### DATASET RECORDS
Cardiolipin Biosynthesis CL(22:5(4Z,7Z,10Z,13Z,16Z)/16:0/22:5(7Z,10Z,13Z,16Z,19Z)/20:4(5Z,8Z,11Z,14Z)) (SMP0029838, PW030715)

Organism: Homo sapiens
Category: Metabolic

Summary
Cardiolipin (CL) is an important component of the inner mitochondrial membrane where it constitutes about 20% of the total lipid composition. It is essential for the optimal function of numerous enzymes that are involved in mitochondrial energy metabolism. (Wikipedia) Cardiolipin biosynthesis occurs mainly in the mitochondria, but there also exists an alternative synthesis route for CDP-diacylglycerol that takes place in the endoplasmic reticulum. This second route may supplement this pathway. All membrane-localized enzymes are coloured dark green in the image. First, dihydroxyacetone phosphate (or glycerone phosphate) from glycolysis is used by the cytosolic enzyme glycerol-3-phosphate dehydrogenase [NAD(+)] to synthesize sn-glycerol 3-phosphate. Second, the mitochondrial outer membrane enzyme glycerol-3-phosphate acyltransferase esterifies an acyl-group to the sn-1 position of sn-glycerol 3-phosphate to form 1-acyl-sn-glycerol 3-phosphate (lysophosphatidic acid or LPA). Third, the enzyme 1-acyl-sn-glycerol-3-phosphate acyltransferase converts LPA into phosphatidic acid (PA or 1,2-diacyl-sn-glycerol 3-phosphate) by esterifying an acyl-group to the sn-2 position of the glycerol backbone. PA is then transferred to the inner mitochondrial membrane to continue cardiolipin synthesis. Fourth, magnesium-dependent phosphatidate cytidylyltransferase catalyzes the conversion of PA into CDP-diacylglycerol. Fifth, CDP-diacylglycerol--glycerol-3-phosphate 3-phosphatidyltransferase synthesizes phosphatidylglycerophosphate (PGP). Sixth, phosphatidylglycerophosphatase and protein-tyrosine phosphatase dephosphorylates PGP to form phosphatidylglycerol (PG). Last, cardiolipin synthase catalyzes the synthesis of cardiolipin by transferring a phosphatidyl group from a second CDP-diacylglycerol to PG. It requires a divalent metal cation cofactor.

Proteins
Phosphatidate cytidylyltransferase 2 (CDS2, O95674); Cardiolipin synthase (CRLS1, Q9UJA2); CDP-diacylglycerol--glycerol-3-phosphate 3-phosphatidyltransferase, mitochondrial (PGS1, Q32NB8); Glycerol-3-phosphate acyltransferase 1, mitochondrial (GPAM, Q9HCL2); Glycerol-3-phosphate dehydrogenase [NAD(+)], cytoplasmic (GPD1, P21695); Phosphatidylglycerophosphatase and protein-tyrosine phosphatase 1 (PTPMT1, Q8WUK0); 1-acyl-sn-glycerol-3-phosphate acyltransferase epsilon (AGPAT5, Q9NUQ2)

Metabolites
CDP-DG(22:5(4Z,7Z,10Z,13Z,16Z)/16:0); CDP-DG(22:5(7Z,10Z,13Z,16Z,19Z)/20:4(5Z,8Z,11Z,14Z)); CL(22:5(4Z,7Z,10Z,13Z,16Z)/16:0/22:5(7Z,10Z,13Z,16Z,19Z)/20:4(5Z,8Z,11Z,14Z)); Coenzyme A; Cytidine monophosphate; Cytidine triphosphate; Dihydroxyacetone phosphate; Glycerol 3-phosphate; Hydrogen Ion; LPA(22:5(4Z,7Z,10Z,13Z,16Z)/0:0); NAD; NADH; Osbondoyl-CoA; PA(22:5(4Z,7Z,10Z,13Z,16Z)/16:0); PG(22:5(4Z,7Z,10Z,13Z,16Z)/16:0); PGP(22:5(4Z,7Z,10Z,13Z,16Z)/16:0); Palmityl-CoA; Phosphate; Pyrophosphate; Water

Steps
1. NADH + Dihydroxyacetone phosphate + Hydrogen Ion => NAD + Glycerol 3-phosphate; enzyme: Glycerol-3-phosphate dehydrogenase [NAD(+)], cytoplasmic (GPD1)
2. Osbondoyl-CoA + Glycerol 3-phosphate => Coenzyme A + LPA(22:5(4Z,7Z,10Z,13Z,16Z)/0:0); enzyme: Glycerol-3-phosphate acyltransferase 1, mitochondrial (GPAM)
3. Palmityl-CoA + LPA(22:5(4Z,7Z,10Z,13Z,16Z)/0:0) => Coenzyme A + PA(22:5(4Z,7Z,10Z,13Z,16Z)/16:0); enzyme: 1-acyl-sn-glycerol-3-phosphate acyltransferase epsilon (AGPAT5)
4. Cytidine triphosphate + PA(22:5(4Z,7Z,10Z,13Z,16Z)/16:0) => Pyrophosphate + CDP-DG(22:5(4Z,7Z,10Z,13Z,16Z)/16:0); enzyme: Phosphatidate cytidylyltransferase 2 (CDS2); EC 2.7.7.41
5. Glycerol 3-phosphate + CDP-DG(22:5(4Z,7Z,10Z,13Z,16Z)/16:0) => Cytidine monophosphate + PGP(22:5(4Z,7Z,10Z,13Z,16Z)/16:0); enzyme: CDP-diacylglycerol--glycerol-3-phosphate 3-phosphatidyltransferase, mitochondrial (PGS1); EC 2.7.8.5
6. Water + PGP(22:5(4Z,7Z,10Z,13Z,16Z)/16:0) => PG(22:5(4Z,7Z,10Z,13Z,16Z)/16:0) + Phosphate; enzyme: Phosphatidylglycerophosphatase and protein-tyrosine phosphatase 1 (PTPMT1)
7. PG(22:5(4Z,7Z,10Z,13Z,16Z)/16:0) + CDP-DG(22:5(7Z,10Z,13Z,16Z,19Z)/20:4(5Z,8Z,11Z,14Z)) => Cytidine monophosphate + CL(22:5(4Z,7Z,10Z,13Z,16Z)/16:0/22:5(7Z,10Z,13Z,16Z,19Z)/20:4(5Z,8Z,11Z,14Z)); enzyme: Cardiolipin synthase (CRLS1)

Linked pathways
Glycolysis via Dihydroxyacetone phosphate

References
PMID 16678169, PMID 21173190, PMID 22409430, PMID 18238778, PMID 16460752, PMID 24549054, PMID 7772607, PMID 14702039, PMID 17974005
A KEGG organism pathway
Organism: Zymomonas mobilis subsp. mobilis NCIMB 11163 (Prokaryotes > Bacteria > Alphaproteobacteria > Zymomonas)

Reaction sequence 1:
1) Phosphatidate => CDP-diacylglycerol. CTP + Phosphatidate <=> Diphosphate + CDP-diacylglycerol (R01799, EC 2.7.7.41). Catalysed by phosphatidate cytidylyltransferase: Za10_0175.
2) CDP-diacylglycerol => Phosphatidylserine. CDP-diacylglycerol + L-Serine <=> CMP + Phosphatidylserine (R01800, EC 2.7.8.8). Catalysed by CDP-diacylglycerol---serine O-phosphatidyltransferase: Za10_0167.
3) Phosphatidylserine => Phosphatidylethanolamine. Phosphatidylserine <=> Phosphatidylethanolamine + CO2 (R02055, EC 4.1.1.65). Catalysed by phosphatidylserine decarboxylase: Za10_0166.

Further reactions:
- sn-Glycero-3-phosphocholine => sn-Glycerol 3-phosphate + Choline. sn-Glycero-3-phosphocholine + H2O <=> Choline + sn-Glycerol 3-phosphate (R01030, EC 3.1.4.46). Catalysed by glycerophosphoryl diester phosphodiesterase: Za10_1040.
- sn-Glycerol 3-phosphate <=> Glycerone phosphate. sn-Glycerol 3-phosphate + NAD+ <=> Glycerone phosphate + NADH + H+ (R00842, EC 1.1.1.94). Catalysed by glycerol-3-phosphate dehydrogenase (NAD(P)+): Za10_1238.
- 1-Acyl-sn-glycerol 3-phosphate => Phosphatidate. Phosphatidate + CoA <=> 1-Acyl-sn-glycerol 3-phosphate + Acyl-CoA (R02241, EC 2.3.1.51). Catalysed by 1-acyl-sn-glycerol-3-phosphate acyltransferase: Za10_0827.
- sn-Glycerol 3-phosphate <=> Glycerone phosphate. sn-Glycerol 3-phosphate + NADP+ <=> Glycerone phosphate + NADPH + H+ (R00844, EC 1.1.1.94). Catalysed by glycerol-3-phosphate dehydrogenase (NAD(P)+): Za10_1238.
- sn-Glycerol 3-phosphate => 1-Acyl-sn-glycerol 3-phosphate. Acyl phosphate + sn-Glycerol 3-phosphate <=> 1-Acyl-sn-glycerol 3-phosphate + Orthophosphate (R12241, EC 2.3.1.275). Catalysed by acyl phosphate:glycerol-3-phosphate acyltransferase: Za10_0134.
- sn-Glycero-3-phosphoethanolamine => Ethanolamine + sn-Glycerol 3-phosphate. sn-Glycero-3-phosphoethanolamine + H2O <=> Ethanolamine + sn-Glycerol 3-phosphate (R01470, EC 3.1.4.46). Catalysed by glycerophosphoryl diester phosphodiesterase: Za10_1040.
- CDP-diacylglycerol => Phosphatidylglycerophosphate. CDP-diacylglycerol + sn-Glycerol 3-phosphate <=> CMP + Phosphatidylglycerophosphate (R01801, EC 2.7.8.5). Catalysed by CDP-diacylglycerol---glycerol-3-phosphate 3-phosphatidyltransferase: Za10_1100.
- Phosphatidylglycerol => Cardiolipin. 2 Phosphatidylglycerol <=> Cardiolipin + Glycerol (R07390, EC 2.7.8.-). Catalysed by cardiolipin synthase A/B: Za10_0915.

This pathway is Glycerophospholipid metabolism - Zymomonas mobilis subsp. mobilis NCIMB 11163.
KEGG pathway zmn00564
Class: Metabolism > Lipid metabolism

Modules complete in this genome:
- Phosphatidylethanolamine (PE) biosynthesis, PA => PS => PE (M00093)
71. enoyl-[acyl-carrier-protein] reductase (NADH) (n-C18:1) (rxn08398_c0), EC 1.3.1.9
   H+ + NADH + trans-3-cis-11-vacceoyl-[acyl-carrier protein] ⇌ NAD + Octadecenoyl-ACP  (cytosol)
   Genes: BJKHBEAE_02911

72. b-ketoacyl synthetase (Iso-C14:0) (rxn13667_c0), EC 2.3.1.179, 2.3.1.41
   12 H+ + 8 NADPH + 4 Malonyl-acyl-carrierprotein- + Iso-C6:0 ACP → 4 H2O + 4 CO2 + 8 NADP + 4 ACP + Iso-C14:0 ACP  (cytosol)
   Genes: BJKHBEAE_00981 or BJKHBEAE_01368

73. b-ketoacyl synthetase (Iso-C15:0) (rxn13668_c0), EC 2.3.1.179, 2.3.1.41
   12 H+ + 8 NADPH + 4 Malonyl-acyl-carrierprotein- + Iso-C7:0 ACP → 4 H2O + 4 CO2 + 8 NADP + 4 ACP + iso-C15:0 ACP  (cytosol)
   Genes: BJKHBEAE_00981 or BJKHBEAE_01368

74. b-ketoacyl synthetase (C15:0) (rxn13669_c0), EC 2.3.1.179, 2.3.1.41
   15 H+ + 10 NADPH + 5 Malonyl-acyl-carrierprotein- + Fatty Acid (n-C5:0 ACP) → 5 H2O + 5 CO2 + 10 NADP + 5 ACP + pentadecanoyl-ACP (n-C15:0ACP)  (cytosol)
   Genes: BJKHBEAE_00981 or BJKHBEAE_01368

75. b-ketoacyl synthetase (Iso-C16:0) (rxn13671_c0), EC 2.3.1.179, 2.3.1.41
   15 H+ + 10 NADPH + 5 Malonyl-acyl-carrierprotein- + Iso-C6:0 ACP → 5 H2O + 5 CO2 + 10 NADP + 5 ACP + Iso-C16:0 ACP  (cytosol)
   Genes: BJKHBEAE_00981 or BJKHBEAE_01368

76. b-ketoacyl synthetase (C17:0) (rxn13673_c0), EC 2.3.1.179, 2.3.1.41
   18 H+ + 12 NADPH + 6 Malonyl-acyl-carrierprotein- + Fatty Acid (n-C5:0 ACP) → 6 H2O + 6 CO2 + 12 NADP + 6 ACP + heptadecanoyl-ACP (n-C17:0ACP)  (cytosol)
   Genes: BJKHBEAE_00981 or BJKHBEAE_01368

Genes: BJKHBEAE_00627, BJKHBEAE_02160, BJKHBEAE_00184, BJKHBEAE_00287, BJKHBEAE_00933, BJKHBEAE_01531, BJKHBEAE_02911, BJKHBEAE_00449, BJKHBEAE_01671, BJKHBEAE_01366, BJKHBEAE_00981, BJKHBEAE_01364, BJKHBEAE_01368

### WHAT IS BEING ASKED
When a line in the data contains "Phosphatidylserine", return it as written.

### PROBLEM SOLUTION
2) CDP-diacylglycerol => Phosphatidylserine. CDP-diacylglycerol + L-Serine <=> CMP + Phosphatidylserine (R01800, EC 2.7.8.8). Catalysed by CDP-diacylglycerol---serine O-phosphatidyltransferase: Za10_0167.
3) Phosphatidylserine => Phosphatidylethanolamine. Phosphatidylserine <=> Phosphatidylethanolamine + CO2 (R02055, EC 4.1.1.65). Catalysed by phosphatidylserine decarboxylase: Za10_0166.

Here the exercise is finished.